▶ TASK MATERIAL:

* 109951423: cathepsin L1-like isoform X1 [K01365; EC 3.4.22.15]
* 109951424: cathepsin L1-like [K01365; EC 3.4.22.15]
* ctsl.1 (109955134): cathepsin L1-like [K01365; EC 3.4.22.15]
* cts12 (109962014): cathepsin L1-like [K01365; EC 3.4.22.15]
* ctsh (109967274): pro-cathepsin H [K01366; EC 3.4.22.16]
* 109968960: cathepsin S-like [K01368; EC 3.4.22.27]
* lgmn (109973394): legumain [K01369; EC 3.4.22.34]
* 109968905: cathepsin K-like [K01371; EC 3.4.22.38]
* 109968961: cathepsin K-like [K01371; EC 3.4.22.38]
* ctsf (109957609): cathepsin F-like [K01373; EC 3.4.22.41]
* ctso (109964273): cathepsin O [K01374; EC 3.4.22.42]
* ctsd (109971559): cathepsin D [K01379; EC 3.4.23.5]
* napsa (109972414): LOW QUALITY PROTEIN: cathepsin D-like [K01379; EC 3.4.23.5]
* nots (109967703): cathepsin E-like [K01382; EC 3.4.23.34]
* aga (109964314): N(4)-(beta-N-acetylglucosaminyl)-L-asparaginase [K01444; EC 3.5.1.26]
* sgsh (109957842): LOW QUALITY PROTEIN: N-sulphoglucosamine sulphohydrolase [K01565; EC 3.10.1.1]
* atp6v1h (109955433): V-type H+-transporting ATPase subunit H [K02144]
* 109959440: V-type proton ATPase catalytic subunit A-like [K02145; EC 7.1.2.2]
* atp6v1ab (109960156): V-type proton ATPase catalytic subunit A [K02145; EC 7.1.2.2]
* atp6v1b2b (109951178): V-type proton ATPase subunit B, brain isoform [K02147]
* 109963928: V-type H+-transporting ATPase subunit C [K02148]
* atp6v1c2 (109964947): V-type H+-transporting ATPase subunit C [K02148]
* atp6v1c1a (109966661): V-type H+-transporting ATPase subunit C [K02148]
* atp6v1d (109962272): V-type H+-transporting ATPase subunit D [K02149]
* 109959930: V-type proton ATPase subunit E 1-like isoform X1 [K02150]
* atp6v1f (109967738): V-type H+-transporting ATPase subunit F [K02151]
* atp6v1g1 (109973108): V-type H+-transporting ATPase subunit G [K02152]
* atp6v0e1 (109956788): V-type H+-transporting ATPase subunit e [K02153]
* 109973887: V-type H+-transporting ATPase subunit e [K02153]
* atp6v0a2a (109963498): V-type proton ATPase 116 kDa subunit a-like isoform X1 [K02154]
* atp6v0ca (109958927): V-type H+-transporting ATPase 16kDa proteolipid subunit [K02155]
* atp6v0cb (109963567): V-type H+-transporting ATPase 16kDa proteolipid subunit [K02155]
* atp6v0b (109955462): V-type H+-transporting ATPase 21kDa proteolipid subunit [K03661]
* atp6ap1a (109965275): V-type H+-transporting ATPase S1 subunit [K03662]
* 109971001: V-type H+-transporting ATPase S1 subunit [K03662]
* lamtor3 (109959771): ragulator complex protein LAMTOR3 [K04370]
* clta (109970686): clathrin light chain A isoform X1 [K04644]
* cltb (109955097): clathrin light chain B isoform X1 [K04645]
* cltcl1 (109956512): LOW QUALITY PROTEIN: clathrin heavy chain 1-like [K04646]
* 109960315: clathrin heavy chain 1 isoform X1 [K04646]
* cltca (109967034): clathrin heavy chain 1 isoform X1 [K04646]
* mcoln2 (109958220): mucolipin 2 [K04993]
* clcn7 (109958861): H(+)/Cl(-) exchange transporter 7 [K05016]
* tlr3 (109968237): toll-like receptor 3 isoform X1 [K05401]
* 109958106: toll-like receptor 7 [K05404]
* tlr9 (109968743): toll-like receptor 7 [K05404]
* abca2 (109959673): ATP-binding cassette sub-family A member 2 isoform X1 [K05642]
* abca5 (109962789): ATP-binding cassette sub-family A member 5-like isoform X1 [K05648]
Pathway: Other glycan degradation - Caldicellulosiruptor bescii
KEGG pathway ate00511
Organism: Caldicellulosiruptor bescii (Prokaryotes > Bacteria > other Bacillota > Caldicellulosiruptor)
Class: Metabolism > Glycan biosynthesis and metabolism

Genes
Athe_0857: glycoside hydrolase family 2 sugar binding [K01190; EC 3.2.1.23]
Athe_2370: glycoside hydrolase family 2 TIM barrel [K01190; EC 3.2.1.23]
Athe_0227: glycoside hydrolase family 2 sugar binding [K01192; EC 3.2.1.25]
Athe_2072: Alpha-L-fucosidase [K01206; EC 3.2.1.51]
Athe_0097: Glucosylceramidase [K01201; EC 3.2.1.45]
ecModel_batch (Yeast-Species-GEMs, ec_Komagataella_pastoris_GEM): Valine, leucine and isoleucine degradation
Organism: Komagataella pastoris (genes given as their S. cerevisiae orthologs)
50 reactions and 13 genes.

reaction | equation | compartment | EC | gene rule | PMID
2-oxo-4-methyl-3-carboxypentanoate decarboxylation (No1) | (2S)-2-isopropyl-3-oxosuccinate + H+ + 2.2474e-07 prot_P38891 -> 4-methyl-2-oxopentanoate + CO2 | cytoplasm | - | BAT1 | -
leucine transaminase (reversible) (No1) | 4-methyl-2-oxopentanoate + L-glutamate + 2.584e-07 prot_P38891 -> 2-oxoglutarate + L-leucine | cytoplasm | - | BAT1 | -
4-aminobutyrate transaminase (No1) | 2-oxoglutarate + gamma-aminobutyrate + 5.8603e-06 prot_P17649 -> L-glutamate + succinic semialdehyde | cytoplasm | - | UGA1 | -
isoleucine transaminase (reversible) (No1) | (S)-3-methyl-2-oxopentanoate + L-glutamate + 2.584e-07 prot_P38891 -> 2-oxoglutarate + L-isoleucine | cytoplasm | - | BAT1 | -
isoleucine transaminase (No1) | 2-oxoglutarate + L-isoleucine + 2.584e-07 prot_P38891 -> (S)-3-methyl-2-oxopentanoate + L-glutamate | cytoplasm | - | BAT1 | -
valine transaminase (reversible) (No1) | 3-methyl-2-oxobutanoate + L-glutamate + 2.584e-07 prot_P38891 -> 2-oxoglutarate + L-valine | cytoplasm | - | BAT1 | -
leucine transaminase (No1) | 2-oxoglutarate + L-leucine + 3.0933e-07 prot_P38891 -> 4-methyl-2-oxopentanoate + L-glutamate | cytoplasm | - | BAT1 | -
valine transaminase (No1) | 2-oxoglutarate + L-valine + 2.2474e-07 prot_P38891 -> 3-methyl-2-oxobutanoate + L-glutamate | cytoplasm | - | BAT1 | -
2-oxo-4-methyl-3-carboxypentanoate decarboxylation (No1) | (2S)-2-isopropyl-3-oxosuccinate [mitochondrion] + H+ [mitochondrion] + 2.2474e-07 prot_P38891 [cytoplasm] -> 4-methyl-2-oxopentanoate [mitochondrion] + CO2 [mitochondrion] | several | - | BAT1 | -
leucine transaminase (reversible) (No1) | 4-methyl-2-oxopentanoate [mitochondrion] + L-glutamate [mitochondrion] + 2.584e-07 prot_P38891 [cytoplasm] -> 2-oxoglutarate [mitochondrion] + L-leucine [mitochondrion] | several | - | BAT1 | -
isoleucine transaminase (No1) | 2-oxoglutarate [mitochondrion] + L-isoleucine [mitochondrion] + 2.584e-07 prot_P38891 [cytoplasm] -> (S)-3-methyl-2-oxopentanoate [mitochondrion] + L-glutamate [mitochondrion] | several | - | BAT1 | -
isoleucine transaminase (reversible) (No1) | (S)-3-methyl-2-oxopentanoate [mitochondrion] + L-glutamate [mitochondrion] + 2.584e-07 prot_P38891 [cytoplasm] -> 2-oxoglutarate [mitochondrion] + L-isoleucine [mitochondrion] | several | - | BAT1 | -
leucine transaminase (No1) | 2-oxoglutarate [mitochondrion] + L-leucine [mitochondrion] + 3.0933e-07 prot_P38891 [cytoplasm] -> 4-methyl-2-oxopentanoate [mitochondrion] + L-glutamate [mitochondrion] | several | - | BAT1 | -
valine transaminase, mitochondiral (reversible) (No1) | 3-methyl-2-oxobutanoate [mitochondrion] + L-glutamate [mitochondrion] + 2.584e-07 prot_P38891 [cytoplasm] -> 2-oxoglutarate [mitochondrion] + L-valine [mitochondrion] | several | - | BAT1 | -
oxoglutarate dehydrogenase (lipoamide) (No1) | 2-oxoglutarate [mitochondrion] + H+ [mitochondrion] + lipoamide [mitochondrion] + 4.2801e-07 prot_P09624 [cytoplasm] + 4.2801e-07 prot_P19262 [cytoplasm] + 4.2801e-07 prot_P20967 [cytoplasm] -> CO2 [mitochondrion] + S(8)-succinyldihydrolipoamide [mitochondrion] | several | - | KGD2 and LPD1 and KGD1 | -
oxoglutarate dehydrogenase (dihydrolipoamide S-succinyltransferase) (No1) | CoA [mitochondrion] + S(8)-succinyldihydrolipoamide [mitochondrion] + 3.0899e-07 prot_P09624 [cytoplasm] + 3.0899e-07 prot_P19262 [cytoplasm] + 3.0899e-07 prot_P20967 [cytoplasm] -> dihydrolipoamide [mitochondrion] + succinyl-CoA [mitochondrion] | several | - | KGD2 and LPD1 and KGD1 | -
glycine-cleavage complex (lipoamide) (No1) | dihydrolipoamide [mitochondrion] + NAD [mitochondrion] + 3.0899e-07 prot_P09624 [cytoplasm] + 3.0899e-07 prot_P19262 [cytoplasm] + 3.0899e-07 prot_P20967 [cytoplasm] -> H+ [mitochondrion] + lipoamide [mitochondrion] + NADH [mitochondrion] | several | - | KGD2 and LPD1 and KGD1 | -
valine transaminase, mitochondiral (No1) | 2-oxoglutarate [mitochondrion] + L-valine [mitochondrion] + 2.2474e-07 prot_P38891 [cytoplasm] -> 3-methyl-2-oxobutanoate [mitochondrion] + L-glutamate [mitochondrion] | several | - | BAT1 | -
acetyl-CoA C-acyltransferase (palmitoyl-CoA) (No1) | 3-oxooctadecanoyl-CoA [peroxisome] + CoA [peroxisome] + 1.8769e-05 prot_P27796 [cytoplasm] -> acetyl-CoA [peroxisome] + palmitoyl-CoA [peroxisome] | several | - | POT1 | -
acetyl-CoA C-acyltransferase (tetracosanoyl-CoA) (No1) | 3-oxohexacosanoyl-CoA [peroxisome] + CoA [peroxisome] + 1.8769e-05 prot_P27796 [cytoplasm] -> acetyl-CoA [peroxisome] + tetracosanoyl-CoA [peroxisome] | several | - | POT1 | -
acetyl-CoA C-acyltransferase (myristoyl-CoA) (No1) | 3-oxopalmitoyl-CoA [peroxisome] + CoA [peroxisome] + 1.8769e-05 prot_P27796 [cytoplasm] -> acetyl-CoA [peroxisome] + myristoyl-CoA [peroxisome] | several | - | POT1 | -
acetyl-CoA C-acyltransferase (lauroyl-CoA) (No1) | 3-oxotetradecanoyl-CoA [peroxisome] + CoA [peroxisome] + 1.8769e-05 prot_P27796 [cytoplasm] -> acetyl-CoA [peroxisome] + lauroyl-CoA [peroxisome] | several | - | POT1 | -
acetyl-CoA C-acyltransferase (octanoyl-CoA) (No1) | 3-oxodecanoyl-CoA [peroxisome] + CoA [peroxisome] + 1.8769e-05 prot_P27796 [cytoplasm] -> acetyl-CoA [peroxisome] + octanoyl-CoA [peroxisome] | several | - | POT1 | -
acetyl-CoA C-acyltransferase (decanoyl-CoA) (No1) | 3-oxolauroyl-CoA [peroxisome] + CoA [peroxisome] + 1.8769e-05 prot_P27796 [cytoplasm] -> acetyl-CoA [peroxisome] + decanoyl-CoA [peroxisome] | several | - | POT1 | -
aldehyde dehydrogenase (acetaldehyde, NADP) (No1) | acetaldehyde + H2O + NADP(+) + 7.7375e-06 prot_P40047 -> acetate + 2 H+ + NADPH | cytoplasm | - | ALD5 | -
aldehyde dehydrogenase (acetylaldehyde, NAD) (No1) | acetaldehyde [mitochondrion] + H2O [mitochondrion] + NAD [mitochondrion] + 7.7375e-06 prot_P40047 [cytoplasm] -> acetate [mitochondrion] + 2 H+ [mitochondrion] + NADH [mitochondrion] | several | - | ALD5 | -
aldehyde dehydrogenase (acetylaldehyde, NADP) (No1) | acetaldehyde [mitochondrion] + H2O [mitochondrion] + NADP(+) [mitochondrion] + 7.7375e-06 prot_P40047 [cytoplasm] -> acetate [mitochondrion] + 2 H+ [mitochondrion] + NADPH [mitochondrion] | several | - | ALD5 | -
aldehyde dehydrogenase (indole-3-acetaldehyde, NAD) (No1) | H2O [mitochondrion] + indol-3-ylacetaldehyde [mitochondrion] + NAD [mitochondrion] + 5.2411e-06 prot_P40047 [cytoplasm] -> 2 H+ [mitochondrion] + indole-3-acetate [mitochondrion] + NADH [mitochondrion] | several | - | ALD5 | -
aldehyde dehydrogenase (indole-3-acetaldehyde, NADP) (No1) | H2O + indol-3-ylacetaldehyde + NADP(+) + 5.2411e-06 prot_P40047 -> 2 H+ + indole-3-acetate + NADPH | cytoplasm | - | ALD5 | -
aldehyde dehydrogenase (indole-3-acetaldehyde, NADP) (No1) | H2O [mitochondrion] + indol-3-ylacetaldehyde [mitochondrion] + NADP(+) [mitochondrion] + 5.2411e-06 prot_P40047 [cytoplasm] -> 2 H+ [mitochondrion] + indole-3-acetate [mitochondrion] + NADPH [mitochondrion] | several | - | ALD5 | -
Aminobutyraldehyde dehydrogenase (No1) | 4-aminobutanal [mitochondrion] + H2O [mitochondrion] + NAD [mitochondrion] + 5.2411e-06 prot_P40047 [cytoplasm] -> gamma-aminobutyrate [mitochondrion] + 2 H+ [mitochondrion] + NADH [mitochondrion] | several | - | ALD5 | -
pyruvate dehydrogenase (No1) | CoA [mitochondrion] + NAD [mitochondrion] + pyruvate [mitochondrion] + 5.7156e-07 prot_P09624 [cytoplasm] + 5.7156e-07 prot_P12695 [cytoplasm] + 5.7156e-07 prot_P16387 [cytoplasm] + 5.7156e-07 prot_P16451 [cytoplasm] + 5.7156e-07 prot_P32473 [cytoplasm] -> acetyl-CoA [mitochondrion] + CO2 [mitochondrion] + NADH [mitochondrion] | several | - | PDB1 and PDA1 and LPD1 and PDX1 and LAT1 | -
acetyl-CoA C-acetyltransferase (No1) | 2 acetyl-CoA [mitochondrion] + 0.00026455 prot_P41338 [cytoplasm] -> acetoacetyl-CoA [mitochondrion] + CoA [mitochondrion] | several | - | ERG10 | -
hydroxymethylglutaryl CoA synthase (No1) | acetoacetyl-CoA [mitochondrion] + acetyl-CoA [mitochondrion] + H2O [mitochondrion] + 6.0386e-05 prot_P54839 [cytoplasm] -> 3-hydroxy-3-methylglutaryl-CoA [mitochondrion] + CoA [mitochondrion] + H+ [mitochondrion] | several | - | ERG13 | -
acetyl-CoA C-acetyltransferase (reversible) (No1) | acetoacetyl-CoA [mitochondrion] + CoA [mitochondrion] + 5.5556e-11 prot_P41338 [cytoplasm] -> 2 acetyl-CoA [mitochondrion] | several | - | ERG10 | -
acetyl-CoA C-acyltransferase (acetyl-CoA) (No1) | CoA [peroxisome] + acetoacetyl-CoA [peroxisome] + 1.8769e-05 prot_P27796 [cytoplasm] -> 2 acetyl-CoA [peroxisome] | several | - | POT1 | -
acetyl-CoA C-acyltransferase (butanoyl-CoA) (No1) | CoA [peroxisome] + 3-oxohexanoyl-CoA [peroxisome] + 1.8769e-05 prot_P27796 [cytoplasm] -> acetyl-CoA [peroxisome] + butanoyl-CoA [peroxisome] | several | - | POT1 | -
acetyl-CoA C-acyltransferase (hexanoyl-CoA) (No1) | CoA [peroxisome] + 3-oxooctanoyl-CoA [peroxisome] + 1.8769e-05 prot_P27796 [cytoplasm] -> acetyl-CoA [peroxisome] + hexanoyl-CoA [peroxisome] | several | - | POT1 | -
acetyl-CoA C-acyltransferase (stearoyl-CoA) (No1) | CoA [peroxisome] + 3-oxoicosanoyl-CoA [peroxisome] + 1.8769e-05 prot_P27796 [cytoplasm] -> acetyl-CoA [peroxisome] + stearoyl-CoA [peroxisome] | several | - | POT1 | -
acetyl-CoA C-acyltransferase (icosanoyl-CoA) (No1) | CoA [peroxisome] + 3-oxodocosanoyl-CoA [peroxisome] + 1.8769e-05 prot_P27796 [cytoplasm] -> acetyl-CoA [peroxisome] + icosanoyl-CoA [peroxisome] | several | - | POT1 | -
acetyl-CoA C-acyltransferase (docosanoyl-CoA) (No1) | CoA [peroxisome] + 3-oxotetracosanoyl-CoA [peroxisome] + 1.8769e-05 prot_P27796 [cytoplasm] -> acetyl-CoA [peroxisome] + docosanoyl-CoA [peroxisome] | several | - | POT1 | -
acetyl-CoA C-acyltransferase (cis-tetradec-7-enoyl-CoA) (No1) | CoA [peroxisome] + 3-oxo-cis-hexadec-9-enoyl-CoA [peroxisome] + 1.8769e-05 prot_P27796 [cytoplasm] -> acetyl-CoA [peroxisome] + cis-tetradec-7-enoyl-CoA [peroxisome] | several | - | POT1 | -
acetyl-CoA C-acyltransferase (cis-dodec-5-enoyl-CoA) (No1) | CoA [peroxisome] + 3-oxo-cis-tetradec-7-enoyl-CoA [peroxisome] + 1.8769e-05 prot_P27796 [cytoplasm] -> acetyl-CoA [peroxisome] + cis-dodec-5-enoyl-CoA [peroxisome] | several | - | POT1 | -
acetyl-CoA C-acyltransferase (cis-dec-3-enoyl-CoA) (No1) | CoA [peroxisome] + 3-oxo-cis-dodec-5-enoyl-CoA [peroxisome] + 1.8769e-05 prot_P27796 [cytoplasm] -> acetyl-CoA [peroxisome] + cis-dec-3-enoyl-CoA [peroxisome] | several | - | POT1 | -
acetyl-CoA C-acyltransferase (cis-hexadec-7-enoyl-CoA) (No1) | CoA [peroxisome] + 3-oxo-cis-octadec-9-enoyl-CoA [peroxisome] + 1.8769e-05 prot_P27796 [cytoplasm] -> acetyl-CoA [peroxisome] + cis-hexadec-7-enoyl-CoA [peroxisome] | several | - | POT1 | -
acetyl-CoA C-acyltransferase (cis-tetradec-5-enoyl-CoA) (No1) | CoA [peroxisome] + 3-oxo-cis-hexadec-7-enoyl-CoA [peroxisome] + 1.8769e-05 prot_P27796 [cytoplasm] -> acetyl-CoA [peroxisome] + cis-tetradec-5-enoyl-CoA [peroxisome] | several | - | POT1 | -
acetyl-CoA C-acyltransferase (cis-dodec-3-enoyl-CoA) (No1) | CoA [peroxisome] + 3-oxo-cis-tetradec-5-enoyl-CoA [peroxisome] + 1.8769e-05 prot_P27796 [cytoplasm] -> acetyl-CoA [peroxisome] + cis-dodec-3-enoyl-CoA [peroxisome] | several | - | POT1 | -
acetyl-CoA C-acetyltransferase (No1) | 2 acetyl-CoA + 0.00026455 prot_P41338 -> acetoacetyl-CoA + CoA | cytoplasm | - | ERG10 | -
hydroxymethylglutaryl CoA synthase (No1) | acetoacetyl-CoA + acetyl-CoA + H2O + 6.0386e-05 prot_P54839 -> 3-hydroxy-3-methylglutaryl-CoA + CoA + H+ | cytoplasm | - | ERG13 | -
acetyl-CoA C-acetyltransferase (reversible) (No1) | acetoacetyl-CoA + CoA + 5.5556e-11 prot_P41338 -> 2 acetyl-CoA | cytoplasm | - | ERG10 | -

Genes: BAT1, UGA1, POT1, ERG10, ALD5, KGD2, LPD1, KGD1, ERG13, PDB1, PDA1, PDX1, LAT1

▶ WORK TASK: Only the lines from the one containing "brain isoform [K02147]" through the one containing "109960315: clathrin heavy chain 1 isoform X1 [K04646]" are to be retyped, both boundary lines included, with no other material.

▶ REPLY:
* atp6v1b2b (109951178): V-type proton ATPase subunit B, brain isoform [K02147]
* 109963928: V-type H+-transporting ATPase subunit C [K02148]
* atp6v1c2 (109964947): V-type H+-transporting ATPase subunit C [K02148]
* atp6v1c1a (109966661): V-type H+-transporting ATPase subunit C [K02148]
* atp6v1d (109962272): V-type H+-transporting ATPase subunit D [K02149]
* 109959930: V-type proton ATPase subunit E 1-like isoform X1 [K02150]
* atp6v1f (109967738): V-type H+-transporting ATPase subunit F [K02151]
* atp6v1g1 (109973108): V-type H+-transporting ATPase subunit G [K02152]
* atp6v0e1 (109956788): V-type H+-transporting ATPase subunit e [K02153]
* 109973887: V-type H+-transporting ATPase subunit e [K02153]
* atp6v0a2a (109963498): V-type proton ATPase 116 kDa subunit a-like isoform X1 [K02154]
* atp6v0ca (109958927): V-type H+-transporting ATPase 16kDa proteolipid subunit [K02155]
* atp6v0cb (109963567): V-type H+-transporting ATPase 16kDa proteolipid subunit [K02155]
* atp6v0b (109955462): V-type H+-transporting ATPase 21kDa proteolipid subunit [K03661]
* atp6ap1a (109965275): V-type H+-transporting ATPase S1 subunit [K03662]
* 109971001: V-type H+-transporting ATPase S1 subunit [K03662]
* lamtor3 (109959771): ragulator complex protein LAMTOR3 [K04370]
* clta (109970686): clathrin light chain A isoform X1 [K04644]
* cltb (109955097): clathrin light chain B isoform X1 [K04645]
* cltcl1 (109956512): LOW QUALITY PROTEIN: clathrin heavy chain 1-like [K04646]
* 109960315: clathrin heavy chain 1 isoform X1 [K04646]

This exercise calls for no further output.